→ **RECORDS FOR PROCESSING**:
Curated chemical-gene interactions, Comparative Toxicogenomics Database
Organism: Mus musculus

The compound results in increased expression of mRNA:
- Acox1, Lipe, Mlxipl, Nr1i2, Pnpla2, Ppara, Srebf2 (PMID 33487623)
- Cd36, Pck2, Pdk4, Srebf1, Tnf (PMID 27960282)
- Cyp2b10 (PMID 36320626)

The compound results in decreased expression of mRNA:
- Ar, Cyp11a1, Cyp17a1, Hmgcr, Star, Tspo (PMID 31780179)
- Ppara, Slc2a4 (PMID 27960282)
- Acox1 (PMID 33487623)

The compound affects the methylation of promoter:
- Apc, Cdh1, Cdkn2a, Mlh1, Rarb, Timp3 (PMID 33865946)

The compound results in decreased expression of protein:
- Camkk2, Ppargc1a, Sirt1 (PMID 27960282)
- Ar (PMID 31780179)

The compound results in increased secretion of protein:
- Ins1, Lep (PMID 27960282)

The compound results in increased phosphorylation of protein:
- Mapk1, Mapk3 (PMID 12460746)

The compound results in increased expression of protein:
- Gpt (PMID 39842396)

Interactions in context:
- [the compound co-treated with Dietary Fats] results in increased expression of ACACB mRNA (PMID 33487623)
- LIF protein affects the reaction [the compound affects the methylation of APC promoter] (PMID 33865946)
- Dietary Fats promotes the reaction [the compound results in decreased expression of CAMKK2 protein] (PMID 27960282)
- [the compound co-treated with Dietary Fats] results in decreased expression of CD36 mRNA (PMID 33487623)
- [the compound co-treated with Dietary Fats] results in increased expression of CD36 mRNA (PMID 33487623)
- LIF protein affects the reaction [the compound affects the methylation of CDH1 promoter] (PMID 33865946)
- LIF protein affects the reaction [the compound affects the methylation of CDKN2A promoter] (PMID 33865946)
- [the compound co-treated with Dietary Fats] results in increased expression of CIDEA mRNA (PMID 33487623)
- [the compound co-treated with Dietary Fats] results in increased expression of CYP3A11 mRNA (PMID 33487623)
- [the compound co-treated with Dietary Fats] results in increased expression of ELOVL6 mRNA (PMID 33487623)
- [the compound co-treated with Dietary Fats] results in decreased expression of FABP4 mRNA (PMID 33487623)
- [the compound co-treated with Dietary Fats] results in increased expression of FAS mRNA (PMID 33487623)
- [the compound co-treated with Cadmium] results in increased expression of GPT protein (PMID 39842396)
- [the compound co-treated with Dietary Fats] results in increased expression of GPT protein (PMID 33487623)
- [the compound co-treated with Dietary Fats] results in decreased expression of GST mRNA (PMID 33487623)
- [the compound co-treated with Dietary Fats] results in decreased expression of IL1B mRNA (PMID 33487623)
- [the compound co-treated with Dietary Fats] results in decreased expression of IL6 mRNA (PMID 33487623)
- Dietary Fats promotes the reaction [the compound results in increased secretion of INS1 protein] (PMID 27960282)
- the compound promotes the reaction [Dietary Fats results in increased secretion of INS1 protein] (PMID 27960282)
- Dietary Fats promotes the reaction [the compound results in increased secretion of LEP protein] (PMID 27960282)
- the compound promotes the reaction [Dietary Fats results in increased secretion of LEP protein] (PMID 27960282)
- LIF protein affects the reaction [the compound affects the methylation of MLH1 promoter] (PMID 33865946)
- LIF protein affects the reaction [the compound affects the methylation of RARB promoter] (PMID 33865946)
- LIF protein affects the reaction [the compound affects the methylation of TIMP3 promoter] (PMID 33865946)
- NR1I3 results in decreased abundance of the compound (PMID 36320626)
- Dietary Fats promotes the reaction [the compound results in increased expression of PCK2 mRNA] (PMID 27960282)
- the compound promotes the reaction [Dietary Fats results in increased expression of PCK2 mRNA] (PMID 27960282)
- [mancozeb co-treated with the compound] results in increased expression of PRL protein (PMID 24530807)
- [the compound co-treated with Dietary Fats] results in decreased expression of SOD1 mRNA (PMID 33487623)
- [the compound co-treated with Dietary Fats] results in increased expression of SREBF2 mRNA (PMID 33487623)
- [the compound co-treated with Dietary Fats] results in decreased expression of TFAP2A mRNA (PMID 33487623)
- Dietary Fats promotes the reaction [the compound results in increased expression of TNF mRNA] (PMID 27960282)
- the compound promotes the reaction [Dietary Fats results in increased expression of TNF mRNA] (PMID 27960282)
- [mancozeb co-treated with the compound] results in increased expression of TSHB protein (PMID 24530807)

Effects on cell and tissue processes:
- Dietary Fats promotes the reaction [[the compound results in decreased AMP-activated protein kinase activity] which results in decreased acetyl-CoA carboxylase activity], in Liver (PMID 27960282)
- the compound promotes the reaction [[Dietary Fats results in decreased AMP-activated protein kinase activity] which results in decreased acetyl-CoA carboxylase activity], in Liver (PMID 27960282)
- [the compound results in decreased AMP-activated protein kinase activity] which results in decreased acetyl-CoA carboxylase activity, in Adipose Tissue, White (PMID 27960282)
- [the compound results in decreased AMP-activated protein kinase activity] which results in decreased acetyl-CoA carboxylase activity, in Liver (PMID 27960282)
- the compound affects adult locomotory behavior (PMID 11708903)
- the compound analog affects adult locomotory behavior (PMID 11708903)
- Cadmium inhibits the reaction [[the compound affects amine metabolic process] which results in increased abundance of phytosphingosine], in Liver (PMID 39842396)
- the compound affects amine metabolic process, in Liver (PMID 39842396)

→ **THE TASK**: Among the lines of the data, some may include "amine" as a word or string; report how many, and nothing else.

→ **SOLUTION**: 2